DATA IN THIS EXERCISE section start
A KEGG organism pathway
Organism: Mycolicibacterium holsaticum (Prokaryotes > Bacteria > Actinomycetota > Mycolicibacterium)
Only part of this genome's gene assignments is listed here.

Genes
- mnmA (K3U96_17410): tRNA-uridine 2-sulfurtransferase [K00566; EC 2.8.1.13]
- thiS (K3U96_23660): sulfur carrier protein [K03154]
- moaC (K3U96_04285): cyclic pyranopterin monophosphate synthase [K03637; EC 4.6.1.17]
- moaA (K3U96_04310): GTP 3',8-cyclase [K03639; EC 4.1.99.22]
- moeZ (K3U96_18895): sulfur-carrier protein adenylyltransferase/sulfurtransferase [K21147; EC 2.7.7.80, 2.7.7.-, 2.8.1.11, 2.8.1.-]

This pathway is Sulfur relay system - Mycolicibacterium holsaticum.
KEGG pathway mhol04122
Class: Genetic Information Processing > Folding, sorting and degradation
Organism: Burkholderia dolosa. Proteins placed by automatic annotation (unreviewed entries).

Sub-pathway: pyridoxal 5'-phosphate from pyridoxal
Step 1 of 1: pyridoxal kinase (EC 2.7.1.35). Genes: pdxY (I6K02_11900, A0A892I1F7)
  pyridoxal + ATP = pyridoxal 5'-phosphate + ADP + H(+) [RHEA:10224]

Sub-pathway: pyridoxal 5'-phosphate from pyridoxine 5'-phosphate
Step 1 of 1: pyridoxal 5'-phosphate synthase (EC 1.4.3.5). Genes: pdxH (I6K02_03335, A0A892IAM9)
  pyridoxine 5'-phosphate + O2 = pyridoxal 5'-phosphate + H2O2 [RHEA:15149]
  pyridoxamine 5'-phosphate + O2 + H2O = pyridoxal 5'-phosphate + H2O2 + NH4(+) [RHEA:15817]

Pathway: pyridoxal 5'-phosphate salvage (cofactor metabolism) in Burkholderia dolosa.
Organism: Aphanomyces stellatus. Proteins placed by automatic annotation (unreviewed entries).

Other members. Genes: Aste57867_13804 (ASTE57867_13804, A0A485L0S0)

Pathway: pyridoxal 5'-phosphate salvage (cofactor metabolism) in Aphanomyces stellatus.
Organism: Amazona aestiva. Proteins placed by automatic annotation (unreviewed entries).

Sub-pathway: pyridoxal 5'-phosphate from pyridoxal
Step 1 of 1: pyridoxal kinase (EC 2.7.1.35). Genes: AAES_162842 (A0A0Q3LTL2)
  pyridoxal + ATP = pyridoxal 5'-phosphate + ADP + H(+) [RHEA:10224]
  pyridoxamine + ATP = pyridoxamine 5'-phosphate + ADP + H(+) [RHEA:25104]
  pyridoxine + ATP = pyridoxine 5'-phosphate + ADP + H(+) [RHEA:25108]

Not placed at a step:
Other members. Genes: AAES_127893 (A0A0Q3T9H0)

Pathway: pyridoxal 5'-phosphate salvage (cofactor metabolism) in Amazona aestiva.
Pyridoxal 5'-phosphate salvage in Actinoplanes philippinensis

Class: Cofactor metabolism. Proteins placed by automatic annotation (unreviewed entries).

Sub-pathway: pyridoxal 5'-phosphate from pyridoxine 5'-phosphate
Step 1 of 1: pyridoxal 5'-phosphate synthase (EC 1.4.3.5). Genes: pdxH (SAMN05421541_114211, A0A1I2K081)
  pyridoxine 5'-phosphate + O2 = pyridoxal 5'-phosphate + H2O2 [RHEA:15149]
  pyridoxamine 5'-phosphate + O2 + H2O = pyridoxal 5'-phosphate + H2O2 + NH4(+) [RHEA:15817]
DATA IN THIS EXERCISE section end
**PROMPT:** Your answer must be the lines from the first line of the records through the line containing "Class: Genetic Information", copied exactly.

**RESPONSE AREA:**
A KEGG organism pathway
Organism: Mycolicibacterium holsaticum (Prokaryotes > Bacteria > Actinomycetota > Mycolicibacterium)
Only part of this genome's gene assignments is listed here.

Genes
- mnmA (K3U96_17410): tRNA-uridine 2-sulfurtransferase [K00566; EC 2.8.1.13]
- thiS (K3U96_23660): sulfur carrier protein [K03154]
- moaC (K3U96_04285): cyclic pyranopterin monophosphate synthase [K03637; EC 4.6.1.17]
- moaA (K3U96_04310): GTP 3',8-cyclase [K03639; EC 4.1.99.22]
- moeZ (K3U96_18895): sulfur-carrier protein adenylyltransferase/sulfurtransferase [K21147; EC 2.7.7.80, 2.7.7.-, 2.8.1.11, 2.8.1.-]

This pathway is Sulfur relay system - Mycolicibacterium holsaticum.
KEGG pathway mhol04122
Class: Genetic Information Processing > Folding, sorting and degradation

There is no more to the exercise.